Today, your solidarity is more important than ever. Safety and stability are in short supply not only on other continents, but even in parts of Europe. In this day and age, people in different parts of the world are directly affected by each other's actions more than ever before in human history. An automobile may be assembled in one continent from parts manufactured in two or more others. Billions of dollars are moved across the world in seconds by pressing a few keys on a computer terminal. A sporting event or a rock concert can be watched in real time by people thousands of miles away. So also can scenes of war and terrible suffering.
Like almost everything else in life, this phenomenon has good and bad aspects. It brings us many opportunities to learn from each other and to benefit from a wider range of choices.
But, it can also seem threatening. Workers may find their jobs made suddenly obsolete by imported technology or foreign competition. Parents find their children attracted by products and role models from alien cultures. Sometimes the world even seems to be losing all its spice and variety. Instead of widening our choices, globalization can seem to be forcing us all
into the same shallow, consumerist culture -- giving us all the same appetites but leaving us more unequal than ever in our ability to satisfy them.
That feeling accounts for much of the fear and anger we see in today's world. In many places, very destructive forces have been unleashed. We like to call them inhuman, but in reality they are all too human. They are one of the ways our human nature reacts when we feel ourselves threatened.
These are global challenges, which need global solutions, hammered out multilaterally, so that all States accept them as legitimate, and feel committed to implementing them. There has to be a forum where these issues can be debated openly -- where all parties can feel they have a say. You will not be surprised to hear that, in my view, that forum must be the United Nations.
Of course it is not easy. There are times when the process of reaching agreement in the United Nations seems so slow and cumbersome as to make swift, decisive action impossible. And then States feel that they are justified in taking the law into their own hands -- as the members of the North Atlantic Treaty Organization (NATO) did when they took unilateral action, rather than watch the horrors of Kosovo continue unchecked.
I fully understood that feeling. In this age when the power of States to control their economy or their environment is limited by global forces, surely we cannot allow their one unchallenged power to be that of persecuting their own citizens.
On the day the action began, I expressed my own frustration at the rejection of a political settlement by the Yugoslav authorities, and said that "there are times when the use of force may be legitimate in the pursuit of peace". But I also reminded the world, with equal emphasis, that under the Charter of the United Nations it is the Security Council which has primary responsibility for maintaining international peace and security.

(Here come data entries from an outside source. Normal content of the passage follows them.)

- H2O + two linked disacharide pentapeptide murein units (uncrosslinked, middle of chain) <-> Ala-Ala + two linked disacharide pentapeptide and tripeptide murein units (uncrosslinked, middle of chain) in the cytosol. murein L,D-carboxypeptidase (murein5p5p) (periplasm) (EC 3.4.17.13), no gene assigned.
- H2O + two disacharide linked murein units, pentapeptide corsslinked tripeptide (A2pm->A2pm) (middle of chain) <-> Ala-Ala + two disacharide linked murein units, tripeptide crosslinked tripeptide (A2pm->A2pm) (middle of chain) in the cytosol. murein L,D-carboxypeptidase (murein5px3p) (periplasm) (EC 3.4.17.13), no gene assigned.
- H2O + dIMP -> Phosphate + H+ + Deoxyinosine in the cytosol. 5'-nucleotidase (dIMP) (EC 3.1.3.5), no gene assigned.
- H2O + GTP -> H+ + Guanosine + Triphosphate in the cytosol. Nucleoside triphosphate tripolyhydrolase (EC 3.1.5.1), no gene assigned.
- ATP + Phosphate + H+ <-> ADP + PPi in the cytosol. polyphosphate kinase (EC 2.7.4.1), no gene assigned.
- 1.5 O2 + ProtoporphyrinogenIX -> 3 H2O + Protoporphyrin in the cytosol. protoporphyrinogen oxidase (aerobic) (EC 1.3.3.4), no gene assigned.
- Protoporphyrin + Iron(II) mycobactin T <-> Heme + 2 H+ + mycobactin T in the cytosol. Ferrochelatase, no gene assigned.
- Fe2+ + Protoporphyrin <-> Heme + 2 H+ in the cytosol. ferrochelatase, no gene assigned.
- Iron(II) mycobactin T <-> Fe2+ + mycobactin T in the cytosol. Mycobactin Fe transfer, no gene assigned.
- 3 Fumarate + ProtoporphyrinogenIX -> 3 Succinate + Protoporphyrin in the cytosol. protoporphyrinogen oxidase (anaerobic) (EC 1.3.3.4), no gene assigned.
- H2O + UDP-N-acetylglucosamine -> UMP + N-Acetyl-D-glucosamine1-phosphate in the cytosol. UDP-N-acetyl-D-glucosamine pyrophosphohydrolase (periplasm) (EC 3.6.1.45), no gene assigned.
- ATP + N-Acetyl-D-glucosamine <-> ADP + N-Acetyl-D-glucosamine1-phosphate in the cytosol. ATP:N-acetyl-D-glucosamine 1-phosphotransferase (EC 2.7.1.162), no gene assigned.
- H2O + UDP-galactose -> UMP + D-Galactose 1-phosphate in the cytosol. UDPgalactose pyrophosphohydrolase (EC 3.6.1.45), no gene assigned.
- H2O + UDPglucuronate -> UMP + D-Glucuronate 1-phosphate in the cytosol. UDP-D-glucuronate pyrophosphohydrolase (periplasm) (EC 3.6.1.45), no gene assigned.
- NADH + H+ + L-Sorbose -> NAD + D-Gulitol in the cytosol. L-sorbitol dehydrogenase (L-sorbose-producing) (EC 1.1.1.14), no gene assigned.
- Amylose <-> Glycogen in the cytosol. 1,4-alpha-glucan branching enzyme (EC 2.4.1.18), no gene assigned.
- Phosphate + H+ + Glycogen <-> Glucose-1-phosphate + glycogen(n-1) in the cytosol. cpd00155 phosphorylase (EC 2.4.1.1), no gene assigned.
- Phosphate + H+ + branching glycogen <-> Glucose-1-phosphate + glycogen(n-1)branch in the cytosol. glycogen phosphorylase (EC 2.4.1.1), no gene assigned.
- UDP-glucose + glycogen(n-1) <-> UDP + Glycogen in the cytosol. glycogen synthase (UDPGlc) (EC 2.4.1.11), no gene assigned.
- Glycogen <-> branching glycogen in the cytosol. 1,4-alpha-glucan branching enzyme (glycogen -> bglycogen) (EC 2.4.1.18), no gene assigned.
- NADH + L-Glutamyl 5-phosphate <-> NAD + Phosphate + L-Glutamate5-semialdehyde in the cytosol. glutamate-5-semialdehyde dehydrogenase (EC 1.2.1.41), no gene assigned.
- H2O + Octadecynoyl-ACP -> H+ + ACP + octadecynoate in the cytosol. fatty-acyl-ACP hydrolase (EC 3.1.2.14), no gene assigned.
- NADH + H+ + Ubiquinone-6 -> NAD + Ubiquinol-6 in the cytosol. NADH dehydrogenase, mitochondrial (EC 1.6.99.3), no gene assigned.
- S + Dethiobiotin -> 2 H+ + BIOT in the cytosol. biotin synthase (EC 2.8.1.6), no gene assigned.
- GDP + GTP <-> Phosphate + H+ + GppppG in the cytosol. ATP adenylyltransferase (EC 2.7.7.53), no gene assigned.
- Phosphate + H+ + P1-(5'-adenosyl),P4-(5'-guanosyl) tetraphosphate -> ADP + GTP in the cytosol. ATP adenylyltransferase (EC 2.7.7.53), no gene assigned.
- S-Adenosyl-L-methionine + Cytosine -> S-Adenosyl-homocysteine + H+ + 5-Methylcytosine in the cytosol. cytosine 5-methyltransferase (EC 2.1.1.37), no gene assigned.
- 2,3-Dihydroxy-3-methylvalerate -> H2O + (R)-2-Oxo-3-methylpentanoate in the cytosol. dihydroxy-acid dehydratase (2,3-dihydroxy-3-methylpentanoate) (EC 4.2.1.9), no gene assigned.
- Starch <-> Dextrin in the cytosol. alpha-amylase (EC 3.2.1.1), no gene assigned.
- 2 H2O + Arabinan <-> 3 L-Arabinose in the cytosol. alpha-N-arabinofuranosidase (EC 3.2.1.55), no gene assigned.
- H2O + 1,4-beta-D-Xylan <-> Xylose in the cytosol. xylan 1,4-beta-xylosidase (EC 3.2.1.37), no gene assigned.
- H2O + CMP + H+ -> NH3 + UMP in the cytosol. dCMP deaminase (CMP) (EC 3.5.4.12), no gene assigned.
- NAD + GTP -> NADP + GDP in the cytosol. NAD kinase (GTP) (EC 2.7.1.23), no gene assigned.
- NAD + dGTP -> NADP + dGDP in the cytosol. NAD kinase (dGTP) (EC 2.7.1.23), no gene assigned.
- NAD + TTP -> NADP + dTDP in the cytosol. NAD kinase (dTTP) (EC 2.7.1.23), no gene assigned.
- H2O + ATP + Cbl <-> Phosphate + PPi + Calomide in the cytosol. cob(I)alamin adenosyltransferase (EC 2.5.1.17), no gene assigned.
- H2O + Phosphatidylglycerophosphate -> Phosphate + H+ + Phospatidylglycerol (Ecoli) in the cytosol. Phosphatidylglycerol phosphate phosphatase (Ecoli) (EC 3.1.3.27), no gene assigned.
- 45 CDPglycerol + N-Acetyl-beta-D-mannosaminyl-1,4-N-acetyl-D- glucosaminyldiphosphoundecaprenol -> 45 CMP + Prenol-45n teichoic acid in the cytosol. CDP-glycerol:poly(glycerophosphate) glycerophosphotransferase (EC 2.7.8.12), no gene assigned.
- 45 UDP-glucose + Prenol-45n teichoic acid -> 45 UDP + Prenol-45n teichoic acid-glucose substituted in the cytosol. Poly(glycerol-phosphate) alpha-glucosyltransferase (EC 2.4.1.52), no gene assigned.
- CO2 + Diisoheptadecanoylphosphatidylethanolamine -> 2 H+ + Diisoheptadecanoylphosphatidylserine in the cytosol. isoheptadecanoyl-phosphatidylserine decarboxylase (EC 4.1.1.65), no gene assigned.
- CO2 + Dianteisoheptadecanoylphosphatidylethanolamine -> 2 H+ + Dianteisoheptadecanoylphosphatidylserine in the cytosol. anteisoheptadecanoyl-phosphatidylserine decarboxylase (EC 4.1.1.65), no gene assigned.
- CO2 + Diisotetradecanoylphosphatidylethanolamine -> 2 H+ + Diisotetradecanoylphosphatidylserine in the cytosol. isotetradecanoyl-phosphatidylserine decarboxylase (EC 4.1.1.65), no gene assigned.
- CO2 + Diisopentadecanoylphosphatidylethanolamine -> 2 H+ + Diisopentadecanoylphosphatidylserine in the cytosol. isopentadecanoyl-phosphatidylserine decarboxylase (EC 4.1.1.65), no gene assigned.
- CO2 + Dianteisopentadecanoylphosphatidylethanolamine -> 2 H+ + Dianteisopentadecanoylphosphatidylserine in the cytosol. anteisopentadecanoyl-phosphatidylserine decarboxylase (EC 4.1.1.65), no gene assigned.
- CO2 + Diisohexadecanoylphosphatidylethanolamine -> 2 H+ + Diisohexadecanoylphosphatidylserine in the cytosol. isohexadecanoyl-phosphatidylserine decarboxylase (EC 4.1.1.65), no gene assigned.
- ATP + 1,2-Diisoheptadecanoyl-sn-glycerol -> ADP + 1,2-diisoheptadecanoyl-sn-glycerol 3-phosphate in the cytosol. isoheptadecanoyl-Diacylglycerol kinase (EC 2.7.1.107), no gene assigned.
- ATP + 1,2-Dianteisoheptadecanoyl-sn-glycerol -> ADP + 1,2-dianteisoheptadecanoyl-sn-glycerol 3-phosphate in the cytosol. anteisoheptadecanoyl-Diacylglycerol kinase (EC 2.7.1.107), no gene assigned.
- ATP + 1,2-Diisotetradecanoyl-sn-glycerol -> ADP + 1,2-diisotetradecanoyl-sn-glycerol 3-phosphate in the cytosol. isotetradecanoyl-Diacylglycerol kinase (EC 2.7.1.107), no gene assigned.
- ATP + 1,2-Diisopentadecanoyl-sn-glycerol -> ADP + 1,2-diisopentadecanoyl-sn-glycerol 3-phosphate in the cytosol. isopentadecanoyl-Diacylglycerol kinase (EC 2.7.1.107), no gene assigned.
- ATP + 1,2-Dianteisopentadecanoyl-sn-glycerol -> ADP + 1,2-dianteisopentadecanoyl-sn-glycerol 3-phosphate in the cytosol. anteisopentadecanoyl-Diacylglycerol kinase (EC 2.7.1.107), no gene assigned.
- ATP + 1,2-Diisohexadecanoyl-sn-glycerol -> ADP + 1,2-diisohexadecanoyl-sn-glycerol 3-phosphate in the cytosol. isohexadecanoyl-Diacylglycerol kinase (EC 2.7.1.107), no gene assigned.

I believe the way the conflict has developed since then shows that I was right. There are two principles on which all parties seem now to agree. One is that the Kosovar Albanians must be enabled to return to their homes in safety, with their political and human rights internationally guaranteed and protected. The other is that ultimately such issues of war and peace must be settled within the framework of the United Nations.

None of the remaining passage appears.